TURNING POINTS IN EARLY CYCLES
THIS BOOK offers an explanation of an economic mechanism which appears to operate in most business cycles to cause the downturns from periods of prosperity, and the upturns from depressions. At present the problems of these turning points constitute the most important, the most puzzling, and the most controversial issues in business cycle theory. If we can gain understanding of the turning points we shall clear the way for more rapid progress toward agreement about the nature and causes of the cycles themselves, and hasten the time when measures can be intelligently designed to avert them, or at least to mitigate their gravity.
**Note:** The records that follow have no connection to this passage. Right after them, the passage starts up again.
Octadecynoyl-CoA (cpd15272) in ModelSEED biochemistry

formula C39H63N7O17P3S, charge -3, mass 1026.0

Synonyms: Octadecynoyl-CoA (n-C18:2CoA)

BiGG ocdycacoa

Formed in:
- ATP + CoA + H+ + octadecynoate <=> PPi + AMP + Octadecynoyl-CoA (rxn09447, EC 6.2.1.3)
- NADPH + O2 + H+ + Octadecenoyl-CoA <=> 2 H2O + NADP + Octadecynoyl-CoA (rxn09457)
- H2O [inside] + ATP [inside] + Octadecynoyl-CoA [outside] => ADP [inside] + Phosphate [inside] + H+ [inside] + Octadecynoyl-CoA [inside] (rxn09843)
- ATP + CoA + H+ + octadecadienoate (n-C18:2) <=> PPi + AMP + Octadecynoyl-CoA (rxn13271)
Consumed in:
- 8 H2O + 8 NAD + 6 O2 + 8 CoA + Octadecynoyl-CoA <=> 8 NADH + 9 Acetyl-CoA + 6 H2O2 + 9 H+ (rxn09464)
- 8 H2O + 8 NAD + NADPH + 7 O2 + 8 CoA + Octadecynoyl-CoA <=> 8 NADH + NADP + 9 Acetyl-CoA + 7 H2O2 + 8 H+ (rxn09465)
- 8 H2O + 8 NAD + 2 NADPH + 8 O2 + 8 CoA + Octadecynoyl-CoA <=> 8 NADH + 2 NADP + 9 Acetyl-CoA + 8 H2O2 + 7 H+ (rxn09466)
- 0.27 Palmitoyl-CoA + 0.05 strcoa + 0.06 Lauroyl-CoA + 0.1 Myristoyl-CoA + 0.02 Decanoyl-CoA + 0.01 1,2-Diacylglycerol, yeast-specific + 0.17 Hexadecenoyl-CoA + 0.09 Octadecynoyl-CoA + 0.24 Octadecenoyl-CoA <=> CoA + 0.01 Triglyceride (rxn09491)
- Glycerone-phosphate + 0.27 Palmitoyl-CoA + 0.05 strcoa + 0.06 Lauroyl-CoA + 0.1 Myristoyl-CoA + 0.02 Decanoyl-CoA + 0.17 Hexadecenoyl-CoA + 0.09 Octadecynoyl-CoA + 0.24 Octadecenoyl-CoA <=> CoA + 0.01 1-Acyl-glycerone 3-phosphate, yeast-specific (rxn09547)
- Glycerol-3-phosphate + 0.27 Palmitoyl-CoA + 0.05 strcoa + 0.06 Lauroyl-CoA + 0.1 Myristoyl-CoA + 0.02 Decanoyl-CoA + 0.17 Hexadecenoyl-CoA + 0.09 Octadecynoyl-CoA + 0.24 Octadecenoyl-CoA <=> CoA + 0.01 1-Acyl-sn-glycerol 3-phosphate (rxn09548)
- 0.27 Palmitoyl-CoA + 0.05 strcoa + 0.01 1-Acyl-sn-glycerol 3-phosphate + 0.06 Lauroyl-CoA + 0.1 Myristoyl-CoA + 0.02 Decanoyl-CoA + 0.17 Hexadecenoyl-CoA + 0.09 Octadecynoyl-CoA + 0.24 Octadecenoyl-CoA <=> CoA + 0.01 Phosphatidate, yeast-specific (rxn09555)
- 0.27 Palmitoyl-CoA + 0.05 strcoa + 0.06 Lauroyl-CoA + 0.1 Myristoyl-CoA + 0.02 Decanoyl-CoA + 0.17 Hexadecenoyl-CoA + 0.09 Octadecynoyl-CoA + 0.24 Octadecenoyl-CoA + 0.01 1-Acyl-sn-glycerol-3-phosphocholine, yeast-specific <=> CoA + 0.01 Lecithin (rxn13342)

In recent years there has developed among students of business cycles a good deal of agreement about the nature and characteristics of the cycles, but not about the causes of their turns. There is general accord among research workers in business economics in holding that the cycles of business activity which carry employment, production, and national income through long swings alternately up to prosperity, and then down to depression, are irregular in size and irregularly spaced. These students all emphasize the gravity of recurring periods of economic depression, and realize that there is developing a world-wide consciousness of the serious nature of their social and economic effects.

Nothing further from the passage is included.